Around Christmas time 2016, 2017, I’ll never forget, we were starting to reach a plateau on our growth. I was like, “There are many parents out there. What’s going on?” We did an important exercise, which was we interview ten customers who signed up. We had managed to trace ten people who’ve given us their email addresses but hadn’t signed up and we find out why not. The answer came back around trust. They used this phrase, “It’s too good to be true.” I was like, “What do you mean it’s too good to be true? Surely, that’s a reason to sign up.” They were like, “I couldn’t believe that this company called EasyKicks could have these brilliant Nike shoes at $20 a month.” We were trying to do discounting to reduce the numbers. They were like, “This can’t be for real.” The people who had signed up would say, “I didn’t believe I was going to get sent a pair of real Nikes. I thought it would be fake.” When they did, they were excited because they were telling their friends, which were helping along the way.

At that point, we then added, “With Nike,” so EasyKicks with Nike. On the website, we said, “Nike is our official supplier of shoes.” We’re not trying to indicate that they own the brand but just a partner. At that point, the growth exploded. We’ve jumped from about 300 customers to 3,000 in the space of one summer, summer of 2017. At that point, we started to say, “We do have something here.” We used to say, “We have it there there. These are there there.” It’s getting closer to product-market fit. At that point, Nike started to get interested. They came back with some good challenging question which is, “How do we make it profitable?” People who are familiar with MoviePass will recognize that it was this $20 a month unlimited swaps. Parents originally told us that their kids need about four shoes a year. The average shoe price was $60. Over the course of three months, that’s $20 a month.

What happened was as people received the boxes and got excited by them, they started to swap faster and faster. We started to see this pattern emerge. About a third of our customers were swapping monthly. A third was swapping every 60 days. A third of swapping every 90 days. It made us realize that we had to pivot the pricing plans to accommodate this almost time-based approach. That allowed us to say, “$20 a month will buy you four shoes a year. $30 a month will buy you six shoes a year.” If you want to get a new shoe every month for your kid, which 10% of our customers did, we said that it was $50 a month. We gave them a little discount because they were going to give us $600 a month, which is awesome from a lifetime value point of view. What we started to realize looking at the KPIs is that people are sticking with us on average for about sixteen months. The LTV on that is nearly $1,000 for some of our most expensive customers. It’s good.
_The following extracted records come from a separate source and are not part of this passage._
Thiamine biosynthesis in Tetragenococcus halophilus NBRC 12172

Genome GCF_000283615.1 (Bacilli); 5 of 11 orthologous groups present.

- ThiD, Hydroxymethylpyrimidine/phosphomethylpyrimidine kinase (COG0351; EC 2.7.1.49;EC 2.7.4.7): TEH_RS00280 (WP_014123453.1, 275 aa), TEH_RS11190 (WP_014125645.1, 278 aa)
  4-amino-5-hydroxymethyl-2-methylpyrimidine + ATP = 4-amino-2-methyl-5-(phosphooxymethyl)pyrimidine + ADP + H(+); 4-amino-2-methyl-5-(phosphooxymethyl)pyrimidine + ATP = 4-amino-2-methyl-5-(diphosphooxymethyl)pyrimidine + ADP
- ThiE, Thiamine monophosphate synthase (COG0352; EC 2.5.1.3): TEH_RS00275 (WP_014123452.1, 209 aa)
  (1) 2-[(2R,5Z)-2-carboxy-4-methylthiazol-5(2H)-ylidene]ethyl phosphate + 4-amino-2-methyl-5-(diphosphooxymethyl)pyrimidine + 2 H(+) = thiamine phosphate + CO2 + diphosphate. (2) 2-(2-carboxy-4-methylthiazol-5-yl)ethyl phosphate + 4-amino-2-methyl-5-(diphosphooxymethyl)pyrimidine + 2 H(+) = thiamine phosphate + CO2 + diphosphate. (3) 4-methyl-5-(2-phosphooxyethyl)-thiazole + 4-amino-2-methyl-5-(diphosphooxymethyl)pyrimidine + H(+) = thiamine phosphate + diphosphate
- ThiI, Adenylyl- and sulfurtransferase ThiI (COG0301; EC 2.8.1.4): TEH_RS04680 (WP_014124352.1, 403 aa)
  [ThiI sulfur-carrier protein]-S-sulfanyl-L-cysteine + a uridine in tRNA + 2 reduced [2Fe-2S]-[ferredoxin] + ATP + H(+) = [ThiI sulfur-carrier protein]-L-cysteine + a 4-thiouridine in tRNA + 2 oxidized [2Fe-2S]-[ferredoxin] + AMP + diphosphate
- ThiM, Hydroxyethylthiazole kinase (COG2145; EC 2.7.1.50): TEH_RS00270 (WP_014123451.1, 273 aa)
  5-(2-hydroxyethyl)-4-methylthiazole + ATP = 4-methyl-5-(2-phosphooxyethyl)-thiazole + ADP + H(+)
- ThiN, Thiamine pyrophosphokinase (COG1564; EC 2.7.6.2): TEH_RS12415 (WP_014125856.1, 212 aa)
  thiamine + ATP = thiamine diphosphate + AMP + H(+)
Not found in this genome: ThiC (COG0422), ThiS (COG2104), ThiG (COG2022), ThiH (COG1060), ThiL (COG0611), ThiR (COG1992)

Being generous back is an important part of how you retain people. Share on X

I want to break this down. $600 a year is fantastic for that 10% group. They almost have a different objective though. When I think about a forever promise, your initial forever promise was never have kids outgrow their shoes, never have kids destroy their shoes, and not have another pair ready to go. For some of these parents, there was this other promise that they wanted, which was around maybe fashion, variety or status in some other way. I feel like this is another one of those big moments of inflection for a lot of organizations. At what point do you decide that you need to have multiple offers for different segments?
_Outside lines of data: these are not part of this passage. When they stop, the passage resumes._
# Cagra.0434s0049 targets

Organism: Capsella grandiflora
Source: PlantRegMap
Method: promoter scan with the factor's binding motif, no further support

Genes with the motif in their promoter (275):
Cagra.28063s0002, Cagra.2418s0016, Cagra.4395s0211, Cagra.0686s0085, Cagra.21079s0004, Cagra.10421s0007, Cagra.0498s0002, Cagra.1246s0002, Cagra.0888s0035, Cagra.6152s0004, Cagra.0248s0071, Cagra.2098s0007, Cagra.2524s0003, Cagra.1013s0026, Cagra.2849s0006, Cagra.1390s0019, Cagra.2460s0013, Cagra.1945s0010, Cagra.7229s0001, Cagra.4396s0039, Cagra.3005s0003, Cagra.6788s0008, Cagra.0050s0016, Cagra.0301s0062, Cagra.24049s0004,
Cagra.2104s0021, Cagra.0228s0023, Cagra.2848s0008, Cagra.2622s0048, Cagra.2848s0065, Cagra.3834s0006, Cagra.0568s0009, Cagra.1103s0002, Cagra.3528s0005, Cagra.10085s0002, Cagra.21079s0005, Cagra.1561s0022, Cagra.25833s0001, Cagra.1443s0016, Cagra.2991s0023, Cagra.8632s0017, Cagra.5414s0033, Cagra.5588s0016, Cagra.6152s0005, Cagra.2761s0003, Cagra.1220s0004, Cagra.1232s0008, Cagra.11531s0001, Cagra.1696s0021, Cagra.0568s0038,
Cagra.4069s0008, Cagra.0568s0043, Cagra.0096s0049, Cagra.26668s0001, Cagra.4431s0006, Cagra.4354s0020, Cagra.1642s0002, Cagra.0605s0094, Cagra.3262s0003, Cagra.0926s0048, Cagra.1671s0294, Cagra.10260s0001, Cagra.0147s0064, Cagra.6304s0002, Cagra.0147s0010, Cagra.1365s0028, Cagra.6942s0025, Cagra.2481s0007, Cagra.0690s0037, Cagra.0086s0054, Cagra.2969s0002, Cagra.0701s0004, Cagra.4894s0024, Cagra.0570s0042, Cagra.0664s0038,
Cagra.0248s0118, Cagra.0701s0003, Cagra.1004s0008, Cagra.3262s0014, Cagra.9217s0016, Cagra.0807s0026, Cagra.1535s0006, Cagra.1707s0009, Cagra.0301s0039, Cagra.1443s0015, Cagra.1062s0027, Cagra.1365s0086, Cagra.4395s0035, Cagra.0612s0046, Cagra.0698s0001, Cagra.1796s0005, Cagra.0824s0035, Cagra.5647s0056, Cagra.0167s0001, Cagra.9281s0001, Cagra.0410s0013, Cagra.1022s0002, Cagra.6704s0005, Cagra.1225s0108, Cagra.0228s0060,
Cagra.2870s0002, Cagra.0202s0048, Cagra.4395s0029, Cagra.27427s0001, Cagra.1671s0086, Cagra.4354s0019, Cagra.1618s0002, Cagra.2300s0002, Cagra.1110s0014, Cagra.0349s0004, Cagra.3346s0024, Cagra.17269s0001, Cagra.24049s0003, Cagra.2007s0054, Cagra.6814s0002, Cagra.13923s0006, Cagra.7354s0001, Cagra.3050s0001, Cagra.23800s0001, Cagra.0684s0005, Cagra.0007s0009, Cagra.1036s0059, Cagra.0334s0012, Cagra.1950s0002, Cagra.0568s0236,
Cagra.1225s0128, Cagra.3793s0008, Cagra.1777s0039, Cagra.8284s0004, Cagra.0542s0005, Cagra.10277s0006, Cagra.2733s0005, Cagra.2007s0037, Cagra.0004s0001, Cagra.2776s0012, Cagra.0612s0035, Cagra.6345s0003, Cagra.1246s0005, Cagra.1671s0088, Cagra.0897s0093, Cagra.7079s0004, Cagra.2337s0010, Cagra.12252s0001, Cagra.0277s0005, Cagra.4082s0010, Cagra.6942s0017, Cagra.0562s0004, Cagra.24647s0001, Cagra.0897s0020, Cagra.1961s0089,
Cagra.1917s0007, Cagra.2240s0053, Cagra.13406s0002, Cagra.10066s0001, Cagra.7100s0001, Cagra.0434s0025, Cagra.2662s0013, Cagra.0084s0021, Cagra.0104s0007, Cagra.2238s0097, Cagra.11433s0001, Cagra.1917s0010, Cagra.29823s0001, Cagra.1695s0013, Cagra.0567s0012, Cagra.0050s0022, Cagra.1757s0010, Cagra.3366s0020, Cagra.6400s0008, Cagra.16072s0001, Cagra.3517s0040, Cagra.4031s0003, Cagra.0444s0001, Cagra.2460s0043, Cagra.0753s0010,
Cagra.2515s0053, Cagra.5414s0039, Cagra.6160s0027, Cagra.1772s0030, Cagra.0427s0014, Cagra.3517s0039, Cagra.1226s0032, Cagra.20203s0001, Cagra.4137s0035, Cagra.1451s0013, Cagra.6891s0004, Cagra.8563s0003, Cagra.0824s0118, Cagra.0301s0063, Cagra.6133s0027, Cagra.7865s0011, Cagra.1361s0053, Cagra.0897s0019, Cagra.0086s0043, Cagra.0569s0018, Cagra.1301s0001, Cagra.0084s0012, Cagra.0301s0055, Cagra.4008s0001, Cagra.1696s0041,
Cagra.0026s0006, Cagra.1725s0043, Cagra.0712s0031, Cagra.23916s0002, Cagra.1914s0008, Cagra.2615s0001, Cagra.1125s0016, Cagra.0596s0005, Cagra.0483s0022, Cagra.0086s0034, Cagra.1131s0004, Cagra.2240s0004, Cagra.1062s0028, Cagra.1033s0010, Cagra.0551s0029, Cagra.1671s0250, Cagra.0853s0008, Cagra.0824s0086, Cagra.1757s0009, Cagra.1884s0014, Cagra.10304s0007, Cagra.10304s0006, Cagra.2179s0046, Cagra.0807s0029, Cagra.3744s0010,
Cagra.1618s0003, Cagra.9801s0006, Cagra.1429s0008, Cagra.2516s0001, Cagra.12206s0004, Cagra.6857s0003, Cagra.2864s0002, Cagra.2935s0006, Cagra.2181s0014, Cagra.0077s0003, Cagra.4909s0053, Cagra.0824s0117, Cagra.6254s0024, Cagra.0007s0072, Cagra.2306s0025, Cagra.4395s0003, Cagra.0917s0067, Cagra.2315s0009, Cagra.5249s0021, Cagra.0834s0058, Cagra.2882s0004, Cagra.0050s0074, Cagra.16435s0021, Cagra.3501s0052, Cagra.7250s0002,
Cagra.9553s0005, Cagra.5742s0011, Cagra.3628s0002, Cagra.2524s0004, Cagra.2098s0018, Cagra.2097s0010, Cagra.0726s0001, Cagra.9332s0004, Cagra.1626s0039, Cagra.0578s0084, Cagra.1317s0082, Cagra.0062s0014, Cagra.1209s0007, Cagra.8005s0001, Cagra.0050s0075, Cagra.0631s0003, Cagra.0077s0008, Cagra.1225s0042, Cagra.3807s0016, Cagra.3631s0002, Cagra.9217s0021, Cagra.1361s0054, Cagra.2515s0052, Cagra.1725s0090, Cagra.3976s0005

You’ve pointed out something brilliant, Robbie. One of the other key things I would say to any corporate innovator out there is constantly be looking at your personas. Who are the early adopters? What’s their profile? What problem are you solving for them? As you pointed out, originally, it was a convenience space business. At $20 a month to get four shoes a year was plenty enough. What had happened was people had seen and got excited about the idea of having more for their kids. What was interesting when we looked at that persona is that the majority of the people that were in that 10% bracket were men and they were sneakerheads. As adults, they are buying shoes for themselves monthly. They wanted their kids to come along on that journey too. There’s quite a big phenomenon around mini-me. The adults and the kids have matching shoes going on.

You could almost say there was a completely second business opportunity. One of the other things they asked us was, “Can we have more Jordans?” More of what they call the high heat sneaker. You could almost have a premium tier, which are shoes that might be retailing at $150 instead of $60 and having a plan for that. We didn’t pursue that because we felt that the larger market opportunity was in the general convenience sector. Having alternative plans also not just solves problems for different audiences but also helps reference.

There was this crazy phrase that we heard, this idea of dub, “$20, it’s a dub.” It’s a small amount of money that every month, you’d almost don’t think about. Having a $50 a month plan made you realize, “This is reasonably priced.” People would often come back and say it’s affordable. $20 a month, you’re paying the same price for the shoes if you would pay $60. The fact that it’s broken down $20, $20, $20, makes it seem affordable. It’s more perceptual than reality. You learn these things along the way. They start to then inform you how you lock those insights into the actual plan itself. We always have this phrase, “We’re always in vita.” We’re always evolving. That’s not the final solution. You never get to that final solution. You’re always evolving and adding value along the way.

I love that you said that because I wanted to focus this episode around getting to MVP, finding product-market fit. What is interesting is that you continued to raise the bar on what product-market fit looked like, layering in more value over time. I think about this a lot. You said that this innovation wasn’t so much about the innovation Nike usually did, which was innovating around shirts or shoes, some technical innovation. This was about the innovation of a business model. A key element of a subscription-based business model is that the offering has to improve all the time. Not just as a headline benefit that is what gets someone to sign up but for the people that are already there, it has to keep improving. I’d love it if you continue us on this journey. You’re still EasyKicks. You’re learning about your customers. You’ve expanded the number of tiers. You’ve maybe limited what certain tiers get to manage for profitability. What was the next phase for you?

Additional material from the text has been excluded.